[Source information Boundary: Start]

De Novo Triacylglycerol Biosynthesis TG(15:0/20:4(8Z,11Z,14Z,17Z)/20:4(8Z,11Z,14Z,17Z)) (SMP0065056, PW066066)

Organism: Mus musculus
Category: Metabolic

Summary:
A triglyceride (TG, triacylglycerol, TAG, or triacylglyceride) is an ester derived from glycerol and three fatty acids. Triglycerides are the main constituents of body fat in humans and other animals, as well as vegetable fat. They are also present in the blood to enable the bidirectional transference of adipose fat and blood glucose from the liver, and are a major component of human skin oils (Wikipedia). De novo biosynthesis of triglycerides is also known as the phosphatidic acid pathway, and it is mainly associated with the liver and adipose tissue. All membrane-localized enzymes are coloured dark green in the image. First, dihydroxyacetone phosphate (or glycerone phosphate) from glycolysis is used by the cytosolic enzyme glycerol-3-phosphate dehydrogenase [NAD(+)] to synthesize sn-glycerol 3-phosphate. Second, the mitochondrial outer membrane enzyme glycerol-3-phosphate acyltransferase esterifies an acyl-group to the sn-1 position of sn-glycerol 3-phosphate to form 1-acyl-sn-glycerol 3-phosphate (lysophosphatidic acid or LPA). The next three steps are localized to the endoplasmic reticulum membrane. The enzyme 1-acyl-sn-glycerol-3-phosphate acyltransferase converts LPA into phosphatidic acid (1,2-diacyl-sn-glycerol 3-phosphate) by esterifying an acyl-group to the sn-2 position of the glycerol backbone. Next, magnesium-dependent phosphatidate phosphatase catalyzes the conversion of phosphatidic acid into diacylglycerol. Last, the enzyme diacylglycerol O-acyltransferase synthesizes triacylglycerol from diacylglycerol and a fatty acyl-CoA.

Steps:
1. NADH + Dihydroxyacetone phosphate + Hydrogen Ion => NAD + Glycerol 3-phosphate; enzyme: Glycerol-3-phosphate dehydrogenase [NAD(+)], cytoplasmic (Gpd1)
2. Pentadecanoyl-CoA + Glycerol 3-phosphate => Coenzyme A + LPA(15:0/0:0); enzyme: Glycerol-3-phosphate acyltransferase 1, mitochondrial (Gpam)
3. Transport: LPA(15:0/0:0) [Mitochondrial Outer Membrane] => LPA(15:0/0:0) [Endoplasmic Reticulum Membrane]
4. LPA(15:0/0:0) + Eicosatetraenoyl-CoA => Coenzyme A + PA(15:0/20:4(8Z,11Z,14Z,17Z)); enzyme: 1-acyl-sn-glycerol-3-phosphate acyltransferase beta (Agpat2)
5. Water + PA(15:0/20:4(8Z,11Z,14Z,17Z)) => DG(15:0/20:4(8Z,11Z,14Z,17Z)/0:0) + Phosphate; enzyme: Phosphatidate phosphatase LPIN1 (Lpin1)
6. DG(15:0/20:4(8Z,11Z,14Z,17Z)/0:0) + Eicosatetraenoyl-CoA => Coenzyme A + TG(15:0/20:4(8Z,11Z,14Z,17Z)/20:4(8Z,11Z,14Z,17Z)); enzyme: Diacylglycerol O-acyltransferase 1 (Dgat1)

Linked pathways:
Glycolysis via Dihydroxyacetone phosphate

Proteins:
Diacylglycerol O-acyltransferase 1 (Dgat1, Q9Z2A7); Glycerol-3-phosphate acyltransferase 1, mitochondrial (Gpam, Q61586); Phosphatidate phosphatase LPIN1 (Lpin1, Q91ZP3); 1-acyl-sn-glycerol-3-phosphate acyltransferase beta (Agpat2, Q8K3K7); Glycerol-3-phosphate dehydrogenase [NAD(+)], cytoplasmic (Gpd1, P13707)

Metabolites:
Coenzyme A; DG(15:0/20:4(8Z,11Z,14Z,17Z)/0:0); Dihydroxyacetone phosphate; Eicosatetraenoyl-CoA; Glycerol 3-phosphate; Hydrogen Ion; LPA(15:0/0:0); NAD; NADH; PA(15:0/20:4(8Z,11Z,14Z,17Z)); Pentadecanoyl-CoA; Phosphate; TG(15:0/20:4(8Z,11Z,14Z,17Z)/20:4(8Z,11Z,14Z,17Z)); Water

[Source information Boundary: End]

▸ What you have to do
The entries above should be set down again exactly as they appear.

▸ The answer
De Novo Triacylglycerol Biosynthesis TG(15:0/20:4(8Z,11Z,14Z,17Z)/20:4(8Z,11Z,14Z,17Z)) (SMP0065056, PW066066)

Organism: Mus musculus
Category: Metabolic

Summary:
A triglyceride (TG, triacylglycerol, TAG, or triacylglyceride) is an ester derived from glycerol and three fatty acids. Triglycerides are the main constituents of body fat in humans and other animals, as well as vegetable fat. They are also present in the blood to enable the bidirectional transference of adipose fat and blood glucose from the liver, and are a major component of human skin oils (Wikipedia). De novo biosynthesis of triglycerides is also known as the phosphatidic acid pathway, and it is mainly associated with the liver and adipose tissue. All membrane-localized enzymes are coloured dark green in the image. First, dihydroxyacetone phosphate (or glycerone phosphate) from glycolysis is used by the cytosolic enzyme glycerol-3-phosphate dehydrogenase [NAD(+)] to synthesize sn-glycerol 3-phosphate. Second, the mitochondrial outer membrane enzyme glycerol-3-phosphate acyltransferase esterifies an acyl-group to the sn-1 position of sn-glycerol 3-phosphate to form 1-acyl-sn-glycerol 3-phosphate (lysophosphatidic acid or LPA). The next three steps are localized to the endoplasmic reticulum membrane. The enzyme 1-acyl-sn-glycerol-3-phosphate acyltransferase converts LPA into phosphatidic acid (1,2-diacyl-sn-glycerol 3-phosphate) by esterifying an acyl-group to the sn-2 position of the glycerol backbone. Next, magnesium-dependent phosphatidate phosphatase catalyzes the conversion of phosphatidic acid into diacylglycerol. Last, the enzyme diacylglycerol O-acyltransferase synthesizes triacylglycerol from diacylglycerol and a fatty acyl-CoA.

Steps:
1. NADH + Dihydroxyacetone phosphate + Hydrogen Ion => NAD + Glycerol 3-phosphate; enzyme: Glycerol-3-phosphate dehydrogenase [NAD(+)], cytoplasmic (Gpd1)
2. Pentadecanoyl-CoA + Glycerol 3-phosphate => Coenzyme A + LPA(15:0/0:0); enzyme: Glycerol-3-phosphate acyltransferase 1, mitochondrial (Gpam)
3. Transport: LPA(15:0/0:0) [Mitochondrial Outer Membrane] => LPA(15:0/0:0) [Endoplasmic Reticulum Membrane]
4. LPA(15:0/0:0) + Eicosatetraenoyl-CoA => Coenzyme A + PA(15:0/20:4(8Z,11Z,14Z,17Z)); enzyme: 1-acyl-sn-glycerol-3-phosphate acyltransferase beta (Agpat2)
5. Water + PA(15:0/20:4(8Z,11Z,14Z,17Z)) => DG(15:0/20:4(8Z,11Z,14Z,17Z)/0:0) + Phosphate; enzyme: Phosphatidate phosphatase LPIN1 (Lpin1)
6. DG(15:0/20:4(8Z,11Z,14Z,17Z)/0:0) + Eicosatetraenoyl-CoA => Coenzyme A + TG(15:0/20:4(8Z,11Z,14Z,17Z)/20:4(8Z,11Z,14Z,17Z)); enzyme: Diacylglycerol O-acyltransferase 1 (Dgat1)

Linked pathways:
Glycolysis via Dihydroxyacetone phosphate

Proteins:
Diacylglycerol O-acyltransferase 1 (Dgat1, Q9Z2A7); Glycerol-3-phosphate acyltransferase 1, mitochondrial (Gpam, Q61586); Phosphatidate phosphatase LPIN1 (Lpin1, Q91ZP3); 1-acyl-sn-glycerol-3-phosphate acyltransferase beta (Agpat2, Q8K3K7); Glycerol-3-phosphate dehydrogenase [NAD(+)], cytoplasmic (Gpd1, P13707)

Metabolites:
Coenzyme A; DG(15:0/20:4(8Z,11Z,14Z,17Z)/0:0); Dihydroxyacetone phosphate; Eicosatetraenoyl-CoA; Glycerol 3-phosphate; Hydrogen Ion; LPA(15:0/0:0); NAD; NADH; PA(15:0/20:4(8Z,11Z,14Z,17Z)); Pentadecanoyl-CoA; Phosphate; TG(15:0/20:4(8Z,11Z,14Z,17Z)/20:4(8Z,11Z,14Z,17Z)); Water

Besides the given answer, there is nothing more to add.